# Required work
Filter the records below and copy every line containing the word "efflux".

___

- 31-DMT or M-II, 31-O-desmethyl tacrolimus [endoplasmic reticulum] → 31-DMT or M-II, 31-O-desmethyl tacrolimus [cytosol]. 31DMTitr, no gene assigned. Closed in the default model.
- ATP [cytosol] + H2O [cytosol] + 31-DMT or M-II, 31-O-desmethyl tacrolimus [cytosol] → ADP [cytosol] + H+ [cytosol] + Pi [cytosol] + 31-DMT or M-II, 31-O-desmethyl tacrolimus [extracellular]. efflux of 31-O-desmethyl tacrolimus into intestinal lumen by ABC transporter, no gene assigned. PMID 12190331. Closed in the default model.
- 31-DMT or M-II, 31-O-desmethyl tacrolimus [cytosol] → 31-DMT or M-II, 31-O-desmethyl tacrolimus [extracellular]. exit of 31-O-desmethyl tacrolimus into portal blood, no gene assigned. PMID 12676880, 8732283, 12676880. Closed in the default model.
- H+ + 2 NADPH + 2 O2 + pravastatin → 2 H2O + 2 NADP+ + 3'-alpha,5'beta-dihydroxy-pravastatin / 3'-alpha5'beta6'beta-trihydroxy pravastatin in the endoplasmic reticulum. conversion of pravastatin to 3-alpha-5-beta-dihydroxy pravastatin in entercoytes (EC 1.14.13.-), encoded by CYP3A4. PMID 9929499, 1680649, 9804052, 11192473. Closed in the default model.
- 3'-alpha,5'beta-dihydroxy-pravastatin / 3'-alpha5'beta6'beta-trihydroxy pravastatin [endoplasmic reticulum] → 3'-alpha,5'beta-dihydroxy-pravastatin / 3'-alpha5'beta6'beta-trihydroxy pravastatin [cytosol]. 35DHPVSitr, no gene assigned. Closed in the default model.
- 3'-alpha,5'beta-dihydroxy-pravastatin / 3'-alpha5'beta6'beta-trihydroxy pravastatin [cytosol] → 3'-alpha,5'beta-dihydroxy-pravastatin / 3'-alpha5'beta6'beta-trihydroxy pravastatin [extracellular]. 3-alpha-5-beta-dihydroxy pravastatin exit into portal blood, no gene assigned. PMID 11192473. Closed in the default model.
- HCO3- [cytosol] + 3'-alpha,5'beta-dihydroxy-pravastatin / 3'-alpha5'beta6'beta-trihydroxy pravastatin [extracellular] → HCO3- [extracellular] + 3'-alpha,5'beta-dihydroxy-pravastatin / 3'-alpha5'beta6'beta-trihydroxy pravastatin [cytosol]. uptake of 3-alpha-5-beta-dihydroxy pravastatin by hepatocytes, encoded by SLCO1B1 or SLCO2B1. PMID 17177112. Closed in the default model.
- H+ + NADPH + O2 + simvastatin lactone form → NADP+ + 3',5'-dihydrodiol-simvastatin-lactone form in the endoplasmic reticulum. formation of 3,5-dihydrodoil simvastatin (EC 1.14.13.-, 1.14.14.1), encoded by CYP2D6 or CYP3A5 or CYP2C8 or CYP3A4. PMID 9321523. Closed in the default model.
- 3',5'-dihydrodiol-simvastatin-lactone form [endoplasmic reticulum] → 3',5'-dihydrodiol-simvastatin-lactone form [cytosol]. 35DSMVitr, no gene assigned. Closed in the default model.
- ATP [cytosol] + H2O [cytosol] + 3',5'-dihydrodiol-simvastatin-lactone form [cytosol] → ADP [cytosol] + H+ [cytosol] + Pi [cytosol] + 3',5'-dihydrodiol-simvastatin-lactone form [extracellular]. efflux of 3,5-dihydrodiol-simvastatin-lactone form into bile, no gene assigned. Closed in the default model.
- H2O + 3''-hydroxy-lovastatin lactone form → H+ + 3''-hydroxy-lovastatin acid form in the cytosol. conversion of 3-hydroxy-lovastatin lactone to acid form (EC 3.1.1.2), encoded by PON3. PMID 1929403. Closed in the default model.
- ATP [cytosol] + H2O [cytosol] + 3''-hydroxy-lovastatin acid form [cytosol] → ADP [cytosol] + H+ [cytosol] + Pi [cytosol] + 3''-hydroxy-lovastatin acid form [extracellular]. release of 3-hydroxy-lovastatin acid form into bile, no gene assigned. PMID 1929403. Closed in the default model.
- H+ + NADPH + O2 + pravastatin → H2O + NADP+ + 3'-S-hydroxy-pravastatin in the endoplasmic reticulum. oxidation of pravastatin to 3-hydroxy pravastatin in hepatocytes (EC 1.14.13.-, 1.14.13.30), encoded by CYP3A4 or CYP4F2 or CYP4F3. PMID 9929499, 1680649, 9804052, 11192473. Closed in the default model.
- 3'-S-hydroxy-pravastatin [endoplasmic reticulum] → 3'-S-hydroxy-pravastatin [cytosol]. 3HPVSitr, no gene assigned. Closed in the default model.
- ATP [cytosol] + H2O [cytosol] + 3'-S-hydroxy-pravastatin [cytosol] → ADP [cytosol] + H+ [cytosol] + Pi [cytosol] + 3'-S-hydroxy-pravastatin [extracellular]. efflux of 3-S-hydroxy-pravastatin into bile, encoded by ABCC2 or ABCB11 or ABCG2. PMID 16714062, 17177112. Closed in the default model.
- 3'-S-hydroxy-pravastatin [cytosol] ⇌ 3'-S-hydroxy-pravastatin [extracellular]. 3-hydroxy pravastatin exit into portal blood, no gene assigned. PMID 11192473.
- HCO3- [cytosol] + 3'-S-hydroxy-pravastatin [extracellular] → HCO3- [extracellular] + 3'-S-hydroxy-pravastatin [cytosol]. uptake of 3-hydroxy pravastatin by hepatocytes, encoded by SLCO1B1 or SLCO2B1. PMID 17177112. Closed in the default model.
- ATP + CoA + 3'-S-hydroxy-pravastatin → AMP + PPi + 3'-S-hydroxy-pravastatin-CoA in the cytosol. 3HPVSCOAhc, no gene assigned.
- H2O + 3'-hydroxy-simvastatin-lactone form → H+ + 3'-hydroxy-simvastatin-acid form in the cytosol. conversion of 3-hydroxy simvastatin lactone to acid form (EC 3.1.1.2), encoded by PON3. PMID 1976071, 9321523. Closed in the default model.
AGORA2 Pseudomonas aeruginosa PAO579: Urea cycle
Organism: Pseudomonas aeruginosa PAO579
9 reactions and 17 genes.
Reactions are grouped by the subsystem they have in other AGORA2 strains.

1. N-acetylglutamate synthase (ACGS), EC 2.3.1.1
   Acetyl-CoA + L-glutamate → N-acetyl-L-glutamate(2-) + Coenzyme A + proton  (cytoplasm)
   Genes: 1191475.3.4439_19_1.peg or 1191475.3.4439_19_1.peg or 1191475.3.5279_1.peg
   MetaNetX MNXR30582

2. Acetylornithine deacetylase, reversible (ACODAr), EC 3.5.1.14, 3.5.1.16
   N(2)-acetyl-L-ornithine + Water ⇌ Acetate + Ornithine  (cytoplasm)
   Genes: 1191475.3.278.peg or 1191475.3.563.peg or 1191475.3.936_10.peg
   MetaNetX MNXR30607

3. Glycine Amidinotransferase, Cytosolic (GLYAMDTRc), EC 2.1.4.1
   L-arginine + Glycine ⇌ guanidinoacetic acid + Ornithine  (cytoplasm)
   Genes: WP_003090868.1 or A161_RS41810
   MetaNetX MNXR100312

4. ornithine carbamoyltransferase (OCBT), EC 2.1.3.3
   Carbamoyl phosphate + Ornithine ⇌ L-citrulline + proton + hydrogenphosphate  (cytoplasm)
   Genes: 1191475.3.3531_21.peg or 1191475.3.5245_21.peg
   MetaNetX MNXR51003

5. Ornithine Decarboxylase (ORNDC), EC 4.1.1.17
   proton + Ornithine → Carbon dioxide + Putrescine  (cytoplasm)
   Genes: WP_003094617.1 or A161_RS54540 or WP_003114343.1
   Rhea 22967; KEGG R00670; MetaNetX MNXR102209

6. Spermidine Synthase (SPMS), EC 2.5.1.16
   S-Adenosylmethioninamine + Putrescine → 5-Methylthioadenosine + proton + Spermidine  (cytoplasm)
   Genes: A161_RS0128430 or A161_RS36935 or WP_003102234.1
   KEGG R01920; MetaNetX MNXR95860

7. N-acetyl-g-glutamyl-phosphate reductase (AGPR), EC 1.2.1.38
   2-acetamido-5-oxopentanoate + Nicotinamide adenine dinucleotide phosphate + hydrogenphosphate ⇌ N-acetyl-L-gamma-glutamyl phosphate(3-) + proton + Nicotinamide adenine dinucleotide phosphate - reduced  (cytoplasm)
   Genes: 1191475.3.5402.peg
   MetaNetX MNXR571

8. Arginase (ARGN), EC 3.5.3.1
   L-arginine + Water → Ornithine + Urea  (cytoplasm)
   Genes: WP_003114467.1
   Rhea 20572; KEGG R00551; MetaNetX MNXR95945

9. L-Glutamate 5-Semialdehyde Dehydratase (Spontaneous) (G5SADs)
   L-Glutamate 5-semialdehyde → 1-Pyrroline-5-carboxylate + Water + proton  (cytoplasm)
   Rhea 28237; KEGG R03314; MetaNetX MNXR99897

___

# Answer to this problem
- ATP [cytosol] + H2O [cytosol] + 31-DMT or M-II, 31-O-desmethyl tacrolimus [cytosol] → ADP [cytosol] + H+ [cytosol] + Pi [cytosol] + 31-DMT or M-II, 31-O-desmethyl tacrolimus [extracellular]. efflux of 31-O-desmethyl tacrolimus into intestinal lumen by ABC transporter, no gene assigned. PMID 12190331. Closed in the default model.
- ATP [cytosol] + H2O [cytosol] + 3',5'-dihydrodiol-simvastatin-lactone form [cytosol] → ADP [cytosol] + H+ [cytosol] + Pi [cytosol] + 3',5'-dihydrodiol-simvastatin-lactone form [extracellular]. efflux of 3,5-dihydrodiol-simvastatin-lactone form into bile, no gene assigned. Closed in the default model.
- ATP [cytosol] + H2O [cytosol] + 3'-S-hydroxy-pravastatin [cytosol] → ADP [cytosol] + H+ [cytosol] + Pi [cytosol] + 3'-S-hydroxy-pravastatin [extracellular]. efflux of 3-S-hydroxy-pravastatin into bile, encoded by ABCC2 or ABCB11 or ABCG2. PMID 16714062, 17177112. Closed in the default model.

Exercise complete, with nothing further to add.